Vergonha de ser Madeirense

Ao longo da minha vida, em mais do que uma ocasião sinto puro nojo e/ou vergonha de me ter que me chamar de Madeirense.

Mas mais recentemente, com o caso da mulher grávida que foi agredida na Zona Velha, essa sensação caiu em cima de mim como um balde de água fria. Porquê? Ao ler e ao ouvir os comentários de madeirenses quanto a este caso, mais especificamente quando ouviram a notícia de que a mulher recusou as alegações de ter sido agredida.

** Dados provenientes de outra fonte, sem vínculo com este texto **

Solyc01g096320.2 targets
Solanum lycopersicum, PlantRegMap

Method: promoter scan with the factor's binding motif, no further support

Genes with the motif in their promoter (303):
Solyc01g058000.2, Solyc12g056420.1, Solyc11g009000.1, Solyc03g123380.1, Solyc07g063520.2, Solyc07g042470.2, Solyc12g057030.1, Solyc06g009190.2, Solyc04g051320.1, Solyc01g087960.1, Solyc08g042140.2, Solyc11g030400.1, Solyc02g065460.1, Solyc09g063150.2, Solyc04g071790.1, Solyc03g019650.2, Solyc12g056350.1, Solyc05g013610.1, Solyc01g014100.2, Solyc05g008870.2, Solyc08g067780.2, Solyc01g103470.2, Solyc01g009880.2, Solyc08g067640.1, Solyc06g072860.1,
Solyc08g061510.1, Solyc12g062410.1, Solyc09g074290.1, Solyc08g023460.2, Solyc05g007360.1, Solyc06g036080.2, Solyc08g023650.2, Solyc11g045400.1, Solyc06g071260.2, Solyc07g045370.2, Solyc12g055720.1, Solyc05g015230.1, Solyc12g099670.1, Solyc12g100230.1, Solyc03g116330.2, Solyc10g080990.1, Solyc03g113730.2, Solyc01g034200.1, Solyc04g039910.1, Solyc04g039970.1, Solyc08g078860.2, Solyc00g006480.1, Solyc05g014060.1, Solyc06g065910.2, Solyc09g075990.2,
Solyc05g026000.1, Solyc01g007220.2, Solyc03g078710.1, Solyc00g035010.1, Solyc06g051150.1, Solyc02g070400.2, Solyc11g017120.1, Solyc03g115080.2, Solyc10g006910.1, Solyc10g009480.2, Solyc01g104160.2, Solyc11g069970.1, Solyc02g080980.2, Solyc07g041210.2, Solyc04g080700.2, Solyc04g005100.2, Solyc06g063420.2, Solyc11g020050.1, Solyc02g071420.2, Solyc03g005550.2, Solyc07g039280.1, Solyc07g021740.1, Solyc06g051140.2, Solyc02g079380.1, Solyc09g057800.1,
Solyc02g022880.1, Solyc11g043210.1, Solyc07g056260.2, Solyc01g038230.1, Solyc12g019000.1, Solyc09g065040.1, Solyc01g100810.2, Solyc10g086150.1, Solyc04g078520.2, Solyc07g062290.2, Solyc04g015340.2, Solyc11g065710.1, Solyc12g042880.1, Solyc05g015010.2, Solyc10g055770.1, Solyc05g009280.2, Solyc09g018360.1, Solyc05g050870.2, Solyc03g111370.2, Solyc11g016910.1, Solyc10g085870.1, Solyc03g031700.2, Solyc12g039190.1, Solyc08g079200.1, Solyc01g014370.1,
Solyc12g036240.1, Solyc09g007040.1, Solyc05g013060.2, Solyc12g010540.1, Solyc07g044870.2, Solyc01g097130.2, Solyc04g049280.1, Solyc10g085680.1, Solyc03g078650.2, Solyc12g038400.1, Solyc06g010250.2, TPS14, Solyc07g006440.1, Solyc04g071690.2, ABCG10, Solyc04g009730.2, Solyc11g069680.1, Solyc03g046250.1, Solyc01g094630.2, Solyc05g015430.1, Solyc07g052070.1, Solyc04g071760.2, Solyc05g023600.1, Solyc09g055670.1, Solyc10g086340.1,
Solyc10g079940.1, Solyc01g015080.2, Solyc06g071600.2, Solyc03g080060.1, SGT1-1, Solyc01g080680.2, Solyc11g038350.1, Solyc06g059920.1, Solyc02g080280.1, Solyc12g005100.1, Solyc09g091360.1, Solyc08g068850.2, Solyc07g043640.2, Solyc08g061040.1, Solyc11g070000.1, Solyc01g010870.2, Solyc04g016130.2, Solyc01g067110.1, Solyc04g008310.1, Solyc01g087030.2, TRM27/28b, Solyc10g079960.1, Solyc07g041850.1, Solyc04g051810.1, Solyc01g106000.2,
Solyc02g050240.2, Solyc01g028980.1, Solyc01g094170.2, Solyc04g026370.1, Solyc12g088420.1, Solyc11g072150.1, Solyc01g090260.2, Solyc07g065480.2, Solyc07g048120.2, PDH, Solyc08g062720.1, Solyc01g014970.1, Solyc11g006440.1, Solyc02g069050.1, Solyc02g070410.1, Solyc03g117260.1, Solyc09g031910.1, Solyc03g123980.2, Solyc00g008140.1, Solyc06g074190.2, Solyc11g018590.1, Solyc12g089350.1, Solyc01g110800.2, Solyc06g016730.1, Solyc06g007810.1,
Solyc03g006050.2, Solyc01g094480.2, Solyc05g012170.1, Solyc02g078550.2, er-sHSP, Solyc12g027490.1, Solyc02g066840.1, Solyc07g039290.1, Solyc02g092670.1, Solyc00g005870.1, CDKC, Solyc01g058070.1, Solyc12g016190.1, Solyc01g110790.2, Solyc11g033280.1, sbt4c, Solyc00g112700.1, Solyc02g085610.2, Solyc05g046210.1, Solyc10g006060.2, Solyc11g027940.1, Solyc02g093820.2, Solyc07g043680.2, Solyc09g089490.2, Solyc04g054140.2,
Solyc12g098170.1, Solyc12g082760.1, Solyc10g086050.1, Solyc06g060870.1, Solyc01g010500.1, Solyc05g051310.1, Solyc04g005260.1, Solyc07g006580.2, Solyc09g018460.1, Solyc12g039150.1, Solyc06g010130.1, Solyc02g069540.1, Solyc08g041730.1, POR2, Solyc03g095820.2, Solyc12g009190.1, Solyc05g053830.2, Solyc06g076950.2, Solyc02g080700.1, Solyc02g064720.2, Solyc10g018860.1, Solyc02g032720.1, Solyc09g089510.2, Solyc07g043100.1, Solyc05g018690.1,
Solyc01g099720.2, Solyc03g097420.2, Solyc04g082330.2, Solyc02g032290.1, GWD, Solyc03g123390.2, Solyc02g030600.1, Solyc11g067030.1, Solyc06g073710.2, Solyc01g005980.2, Solyc12g099890.1, Solyc01g013980.1, Solyc02g066880.1, Solyc04g007550.2, Solyc01g107120.2, Solyc03g025810.2, Solyc10g005410.2, Solyc01g110780.1, Solyc04g024780.1, CYP1, Solyc10g005080.2, Solyc03g097600.2, Solyc04g063240.2, Solyc05g014090.1, Solyc04g025220.1,
Solyc01g086850.2, Solyc03g058790.1, Solyc00g006590.1, Solyc05g043330.2, Solyc02g067450.2, Solyc03g013630.2, Solyc05g023990.1, Solyc05g013950.1, Solyc06g050140.1, Solyc10g085110.1, Solyc02g088080.1, Solyc02g068610.1, Solyc04g082720.2, Solyc03g071530.1, Solyc00g007970.1, Solyc02g036190.1, Solyc02g079080.1, Solyc01g020500.1, Solyc12g017380.1, Solyc07g041100.1, Solyc03g113290.2, THT7-8, Solyc04g017690.2, Solyc09g012010.1, Solyc11g010420.1,
ABCG45, Solyc06g073240.2, Solyc02g081340.2, Solyc00g035020.1, Solyc09g007770.2, Solyc02g078860.2, Solyc12g006270.1, Solyc03g032190.2, Solyc10g017680.1, Solyc07g065790.2, Solyc03g046490.1, Solyc07g017420.1, Solyc09g008790.2, Solyc04g014410.2, Solyc06g063210.2, Solyc01g109680.2, Solyc07g053490.2, Solyc06g071980.2, Solyc02g070030.2, Solyc07g019630.1, Solyc06g071820.2, Solyc06g084400.2, Solyc12g077350.1, Solyc09g066340.1, Solyc12g070130.1,
Solyc00g036320.1, Solyc03g006260.2, Solyc03g119000.1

“Covarde”. “Maluca.” “É que deve gostar de ser espancada”. “Gosta mesmo de apanhar no “focinho””. “Não tenho pena nenhuma”. “Devia era de apanhar mais”. “Quanto mais bates gosto de ti, hihihihi!”. “Que estúpida mulher”. “Mais uma burra, apanha no “focinho” e ainda aplaude!”. “Foi pouco, para a próxima é para a cova! HAHAHAHA!”. “Quando vi a notícia pela primeira vez fiquei com pena, agora não tenho pena nenhuma”. “Mandem esses (censurado) de volta para o buraco deles, não queremos esses bichos aqui!”. “No país deles as mulheres são tratadas assim, mandem-lhes de volta para lá”. “Isto é uma tristeza para as mulheres que são mulheres de verdade”. “Não vale a pena defenderem-na porque ela gosta”. “Ela é muito mau exemplo para as mulheres”. “Espero que lhe tirem o bébé! Sem vergonha essa fulana!” “Ela tem que ser castigada”. “ “A culpa é dela”.

Isto são apenas alguns comentários de muitos.

Esta mulher não sofre só de atitudes e comentários de sexismo, machismo, misoginia, como também, ainda por cima, xenofobia.

São estas atitudes precisamente que levam as vítimas de violência a se esconderem, submeterem, baixarem a cabeça.

Convido ao povo Madeirense, ao nosso povo de mente fechada a 7 chaves, a experimentarem colocarem-se nos sapatos de uma vítima. Ameaçada. Manipulada. Com medo, por si, e pela sua criança. Não tem auto-confiança nem coragem nenhuma, porque tudo foi lhe retirado com cada pancada e cada ameaça. Porque foi ensinada assim a vida toda. Pressionada, gozada, oprimida, desvalorizada, humilhada pelos outros: amigos, família, as pessoas da rua. As autoridades, a legislação, os tribunais, pouco ou nada também fazem por estas vítimas - talvez elas próprias são também do tipo de pessoas que gozam das vítimas e/ou culpam-nas.

Convido a também abrirem as vossas mentes fechadas e lerem; lerem artigos, relatos, ler e ouvir, para perceberem os porquês destas vítimas, pois estamos no século 21, e o Google, como também as bibliotecas, e as associações de apoio a vítimas, todas estas existem.

É precisamente pela falta de apoio e consideração que estas vítimas cada vez mais se escondem e não se pronunciam até ao dia que acabam no caixão. Aí sim, de repente toda a gente já se lamenta, já têm pena, mas é tarde demais.

Quantos mais “tardes demais” precisaremos para nos aperceber-nos que talvez as nossas ações, os nossos comentários, as nossas mentes fechadas poderiam ser diferentes... E quem sabe, diretamente ou indiretamente, salvar vidas e castigar os que realmente devem ser castigados? E a evoluirmos como sociedade?